Saved entries
>>>>>

Relations of Homo sapiens ARL8B in curated interaction databases, through Pathway Commons

ARL8B interacts with A2M (IntAct) [PMID 17174955]; ACTB (IntAct) [PMID 17174955]; AGR2 (BioGRID) [PMID 30575818]; AKAP8 (BioGRID) [PMID 35844135]; ALPI (IntAct/BioGRID) [PMID 28514442]; ALPP (IntAct) [PMID 17174955]; AMH (IntAct/BioGRID) [PMID 21988832]; ANXA9 (BioGRID) [PMID 33961781]; APOD (IntAct) [PMID 17174955]; APP (BioGRID) [PMID 21832049]; APPL1 (BioGRID) [PMID 35271311]; ARFGEF3 (BioGRID) [PMID 35844135]; ARL8A (BioGRID) [PMID 33961781, 35271311]; ARMC6 (BioGRID) [PMID 33961781]; ARPC1A (BioGRID) [PMID 35271311]; ARPC2 (BioGRID) [PMID 35271311]; ARPC5L (BioGRID) [PMID 35271311]; ASAH1 (IntAct) [PMID 17174955]; ASIC4 (BioGRID) [PMID 33961781]; ATP2A1 (BioGRID) [PMID 33961781]; ATP5F1A (IntAct) [PMID 17174955]; ATP5F1B (IntAct) [PMID 17174955]; ATP5MF (IntAct/BioGRID/HPRD) [PMID 16169070]; ATP6V0A1 (BioGRID) [PMID 35271311]; ATP6V0D1 (IntAct) [PMID 17174955].
ARL8B interacts with ATP6V1A (IntAct/BioGRID) [PMID 17174955, 35844135]; ATP6V1B1 (BioGRID) [PMID 21674799]; ATP6V1B2 (IntAct) [PMID 17174955]; AZU1 (IntAct) [PMID 17174955]; BAIAP2 (BioGRID) [PMID 35271311]; BIRC6 (BioGRID) [PMID 35844135]; BLTP3A (BioGRID) [PMID 35844135]; BTN3A3 (IntAct/BioGRID) [PMID 21988832]; C1orf35 (BioGRID) [PMID 33961781]; CAMSAP1 (BioGRID) [PMID 35844135]; CAMSAP3 (BioGRID) [PMID 35271311]; CAPN6 (IntAct) [PMID 17174955]; CC2D1A (BioGRID) [PMID 35844135]; CCAR2 (BioGRID) [PMID 35844135]; CCT3 (BioGRID) [PMID 35844135]; CDC34 (BioGRID) [PMID 29564676]; CDC42 (BioGRID) [PMID 31871319]; CFTR (IntAct) [PMID 36012204]; CGAS (BioGRID) [PMID 30471916]; CIDEB (IntAct/BioGRID) [PMID 32296183]; CKMT1A (IntAct) [PMID 17174955]; CKMT1B (IntAct) [PMID 17174955]; CLDND1 (BioGRID) [PMID 33961781]; CLEC4A (BioGRID) [PMID 33961781]; CMPK1 (BioGRID) [PMID 35844135].
ARL8B interacts with CPLX3 (IntAct/BioGRID) [PMID 28514442, 33961781]; CRLF2 (BioGRID) [PMID 33961781]; CTSG (IntAct) [PMID 17174955]; CYB5R3 (BioGRID) [PMID 31536960]; CYLD (BioGRID) [PMID 35844135]; CYP11A1 (IntAct) [PMID 17174955]; CYP19A1 (IntAct) [PMID 17174955]; DDOST (IntAct) [PMID 17174955]; DDX39A (BioGRID) [PMID 32393512]; DGUOK (IntAct/BioGRID) [PMID 26186194, 28514442]; DHX9 (BioGRID) [PMID 35844135]; DLEU1 (IntAct/HPRD) [PMID 16169070]; DLST (IntAct) [PMID 17174955]; DNAAF2 (IntAct/BioGRID) [PMID 26186194, 28514442]; DSCAM (BioGRID) [PMID 35844135]; DUSP19 (BioGRID) [PMID 27432908]; DUSP9 (BioGRID) [PMID 27432908]; DYNC1LI2 (BioGRID) [PMID 35844135]; EEF2K (BioGRID) [PMID 35844135]; ELAVL1 (BioGRID) [PMID 19322201]; EMD (BioGRID) [PMID 35844135]; ENTPD2 (BioGRID) [PMID 33961781]; ETFA (BioGRID) [PMID 26344197]; EXOSC10 (BioGRID) [PMID 35844135]; EZH2 (BioGRID) [PMID 36517590].
ARL8B interacts with FLG2 (BioGRID) [PMID 35844135]; FOS (BioGRID) [PMID 33961781]; FOXN3 (BioGRID) [PMID 33961781]; FOXS1 (IntAct/BioGRID) [PMID 25609649]; G3BP1 (IntAct) [PMID 34901782]; GAB2 (BioGRID) [PMID 35844135]; GAPDH (IntAct) [PMID 17174955]; GATAD1 (BioGRID) [PMID 35271311]; GBA1 (IntAct/BioGRID) [PMID 17174955, 27173435]; GLB1 (IntAct) [PMID 17174955]; GORASP2 (BioGRID) [PMID 35844135]; GRIPAP1 (BioGRID) [PMID 35844135]; GRPR (IntAct/BioGRID) [PMID 28514442, 33961781]; GUSB (IntAct) [PMID 17174955]; HCCS (IntAct/BioGRID) [PMID 27173435]; HSPA5 (IntAct) [PMID 17174955]; HSPD1 (IntAct) [PMID 17174955]; IGF2R (BioGRID) [PMID 35844135]; IL17RC (IntAct/BioGRID) [PMID 28514442]; INPP5K (BioGRID) [PMID 28325809]; ITGB1 (BioGRID) [PMID 35844135]; KDM3B (BioGRID) [PMID 35844135]; KIF20A (BioGRID) [PMID 35844135]; KLC2 (BioGRID) [PMID 35271311]; KLRB1 (BioGRID) [PMID 33961781].
ARL8B interacts with KLRD1 (BioGRID) [PMID 33961781]; LAMP1 (BioGRID) [PMID 35271311]; LAMP3 (IntAct/BioGRID) [PMID 28514442]; LAMTOR1 (BioGRID) [PMID 35844135]; LAMTOR2 (BioGRID) [PMID 35271311]; LBR (BioGRID) [PMID 35844135]; LEMD3 (BioGRID) [PMID 35844135]; LGALS9 (BioGRID) [PMID 31995728]; LMO7 (BioGRID) [PMID 35271311]; LRBA (BioGRID) [PMID 35844135]; LRRK2 (BioGRID) [PMID 31046837]; LRRN4CL (BioGRID) [PMID 33961781]; MAOA (IntAct) [PMID 17174955]; MAPRE1 (BioGRID) [PMID 35844135]; MARK2 (BioGRID) [PMID 35271311]; MAS1 (IntAct/BioGRID) [PMID 28514442]; MAVS (BioGRID) [PMID 35844135]; MBNL1 (BioGRID) [PMID 33961781]; MCCC1 (BioGRID) [PMID 35844135]; METTL14 (BioGRID) [PMID 36597993]; MGST1 (BioGRID) [PMID 31536960]; MINDY2 (IntAct/BioGRID) [PMID 26186194, 28514442]; MPO (IntAct) [PMID 17174955]; MYO6 (BioGRID) [PMID 35844135]; NPC1 (BioGRID) [PMID 33144569].
ARL8B interacts with NXPE2 (BioGRID) [PMID 33961781]; OAZ3 (IntAct/BioGRID) [PMID 28514442]; OCLN (BioGRID) [PMID 35844135]; OVOL2 (BioGRID) [PMID 35896951]; P2RX6 (BioGRID) [PMID 33961781]; PCDHB3 (BioGRID) [PMID 33961781]; PCDHGB1 (IntAct/BioGRID) [PMID 28514442]; PDCD6IP (BioGRID) [PMID 35271311]; PEMT (BioGRID) [PMID 33961781]; PHF11 (BioGRID) [PMID 33961781]; PIGT (BioGRID) [PMID 33961781]; PIP4P1 (BioGRID) [PMID 35271311]; PLD5 (BioGRID) [PMID 33961781]; PLEKHM1 (BioGRID) [PMID 28325809, 36282215]; PLEKHM2 (BioGRID) [PMID 35844135, 36282215]; PMAIP1 (BioGRID) [PMID 32913203]; PMEL (IntAct/BioGRID) [PMID 28514442]; PPP2R2B (BioGRID) [PMID 33961781]; PRKN (BioGRID) [PMID 35256949]; PRTN3 (IntAct) [PMID 17174955]; PTBP3 (IntAct) [PMID 22575643]; PTPN13 (BioGRID) [PMID 35844135]; PUS3 (BioGRID) [PMID 35844135]; RAB14 (BioGRID) [PMID 36282215]; RAB29 (IntAct/BioGRID) [PMID 28514442].
ARL8B interacts with RAB2A (BioGRID) [PMID 26344197]; RAB7A (BioGRID) [PMID 26344197, 28325809, 29360040, 35271311]; RAB8A (IntAct) [PMID 26824392]; RAC2 (BioGRID) [PMID 31871319]; RAET1E (IntAct/BioGRID) [PMID 28514442]; RAF1 (BioGRID) [PMID 35271311]; RBM5 (BioGRID) [PMID 35844135]; RHOA (BioGRID) [PMID 31871319]; RHOB (BioGRID) [PMID 31871319]; RHOC (BioGRID) [PMID 31871319]; RHOG (BioGRID) [PMID 31871319]; RHOJ (BioGRID) [PMID 31871319]; RNF4 (BioGRID) [PMID 29180619]; RPL9 (BioGRID) [PMID 35844135]; RPL9P7 (BioGRID) [PMID 35844135]; RPL9P8 (BioGRID) [PMID 35844135]; RUFY1 (BioGRID) [PMID 35844135, 36282215]; RUFY3 (BioGRID) [PMID 35844135, 36282215]; SARAF (BioGRID) [PMID 33961781]; SCAMP1 (BioGRID) [PMID 35844135]; SCARB2 (IntAct) [PMID 17174955]; SDF4 (IntAct/BioGRID) [PMID 26186194, 28514442, 33961781]; SEC22B (BioGRID) [PMID 35844135]; SERBP1 (BioGRID) [PMID 33961781]; SGO2 (IntAct/BioGRID) [PMID 26186194, 28514442, 33961781].
ARL8B interacts with SLC25A5 (IntAct) [PMID 17174955]; SLC25A6 (IntAct) [PMID 17174955]; SLC26A6 (BioGRID) [PMID 33961781]; SLC30A1 (BioGRID) [PMID 35844135]; SLC30A8 (IntAct/BioGRID) [PMID 32296183]; SPG21 (BioGRID) [PMID 35271311]; SPRTN (BioGRID) [PMID 33567341]; SRPRB (IntAct/BioGRID) [PMID 26186194, 28514442, 33961781]; SSR4 (BioGRID) [PMID 26344197]; SSTR1 (BioGRID) [PMID 33961781]; SSUH2 (BioGRID) [PMID 33961781]; STIM1 (BioGRID) [PMID 35844135]; STS (IntAct) [PMID 17174955]; STX7 (BioGRID) [PMID 35271311]; SYTL4 (BioGRID) [PMID 35844135]; TACC3 (BioGRID) [PMID 35844135]; TBC1D22B (IntAct/BioGRID) [PMID 28514442]; TBC1D4 (BioGRID) [PMID 35271311]; TGFBR1 (BIND/HPRD) [PMID 15761153]; TMEM14B (IntAct/BioGRID) [PMID 32296183]; TMEM192 (BioGRID) [PMID 35271311]; TMTC4 (BioGRID) [PMID 33961781]; TNFSF8 (BioGRID) [PMID 33961781]; TPP1 (IntAct) [PMID 17174955]; TRAPPC4 (BioGRID) [PMID 35271311].
ARL8B interacts with TRAPPC8 (BioGRID) [PMID 35271311]; TRIM67 (BioGRID) [PMID 36215168]; TSPAN10 (BioGRID) [PMID 33961781]; TUBB (BioGRID/HPRD) [PMID 15331635]; USP14 (BioGRID) [PMID 30425250]; USP19 (BioGRID) [PMID 35844135]; USP34 (BioGRID) [PMID 35844135]; UTP18 (BioGRID) [PMID 35844135]; VAMP7 (BioGRID) [PMID 35271311]; VDAC1 (IntAct) [PMID 17174955]; VDAC2 (BioGRID) [PMID 31536960]; VDAC3 (BioGRID) [PMID 31536960]; VPS29 (BioGRID) [PMID 35271311]; VPS35 (BioGRID) [PMID 35271311]; VPS41 (BioGRID) [PMID 25908847]; VPS4A (IntAct/BioGRID) [PMID 26186194, 28514442]; WRN (BioGRID) [PMID 35844135]; WWP1 (BioGRID) [PMID 29635000]; YWHAB (BioGRID) [PMID 35271311]; YWHAE (BioGRID) [PMID 35271311]; YWHAG (BioGRID) [PMID 35271311]; YWHAH (BioGRID) [PMID 35271311]; YWHAQ (BioGRID) [PMID 35271311]; YWHAZ (BioGRID) [PMID 35271311]; ZC3HAV1 (BioGRID) [PMID 35844135].
ARL8B interacts with ZC3HC1 (BioGRID) [PMID 33961781]; ZNF638 (BioGRID) [PMID 35844135].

<<<<<

◆ WHAT THE TASK ASKS: From the entries above, print the lines beginning at the one with "ARL8B interacts with CPLX3" and stopping after the one with "ARL8B interacts with FLG2", exactly as written and with nothing else.

◆ RESPONSE TO THIS EXERCISE:
ARL8B interacts with CPLX3 (IntAct/BioGRID) [PMID 28514442, 33961781]; CRLF2 (BioGRID) [PMID 33961781]; CTSG (IntAct) [PMID 17174955]; CYB5R3 (BioGRID) [PMID 31536960]; CYLD (BioGRID) [PMID 35844135]; CYP11A1 (IntAct) [PMID 17174955]; CYP19A1 (IntAct) [PMID 17174955]; DDOST (IntAct) [PMID 17174955]; DDX39A (BioGRID) [PMID 32393512]; DGUOK (IntAct/BioGRID) [PMID 26186194, 28514442]; DHX9 (BioGRID) [PMID 35844135]; DLEU1 (IntAct/HPRD) [PMID 16169070]; DLST (IntAct) [PMID 17174955]; DNAAF2 (IntAct/BioGRID) [PMID 26186194, 28514442]; DSCAM (BioGRID) [PMID 35844135]; DUSP19 (BioGRID) [PMID 27432908]; DUSP9 (BioGRID) [PMID 27432908]; DYNC1LI2 (BioGRID) [PMID 35844135]; EEF2K (BioGRID) [PMID 35844135]; ELAVL1 (BioGRID) [PMID 19322201]; EMD (BioGRID) [PMID 35844135]; ENTPD2 (BioGRID) [PMID 33961781]; ETFA (BioGRID) [PMID 26344197]; EXOSC10 (BioGRID) [PMID 35844135]; EZH2 (BioGRID) [PMID 36517590].
ARL8B interacts with FLG2 (BioGRID) [PMID 35844135]; FOS (BioGRID) [PMID 33961781]; FOXN3 (BioGRID) [PMID 33961781]; FOXS1 (IntAct/BioGRID) [PMID 25609649]; G3BP1 (IntAct) [PMID 34901782]; GAB2 (BioGRID) [PMID 35844135]; GAPDH (IntAct) [PMID 17174955]; GATAD1 (BioGRID) [PMID 35271311]; GBA1 (IntAct/BioGRID) [PMID 17174955, 27173435]; GLB1 (IntAct) [PMID 17174955]; GORASP2 (BioGRID) [PMID 35844135]; GRIPAP1 (BioGRID) [PMID 35844135]; GRPR (IntAct/BioGRID) [PMID 28514442, 33961781]; GUSB (IntAct) [PMID 17174955]; HCCS (IntAct/BioGRID) [PMID 27173435]; HSPA5 (IntAct) [PMID 17174955]; HSPD1 (IntAct) [PMID 17174955]; IGF2R (BioGRID) [PMID 35844135]; IL17RC (IntAct/BioGRID) [PMID 28514442]; INPP5K (BioGRID) [PMID 28325809]; ITGB1 (BioGRID) [PMID 35844135]; KDM3B (BioGRID) [PMID 35844135]; KIF20A (BioGRID) [PMID 35844135]; KLC2 (BioGRID) [PMID 35271311]; KLRB1 (BioGRID) [PMID 33961781].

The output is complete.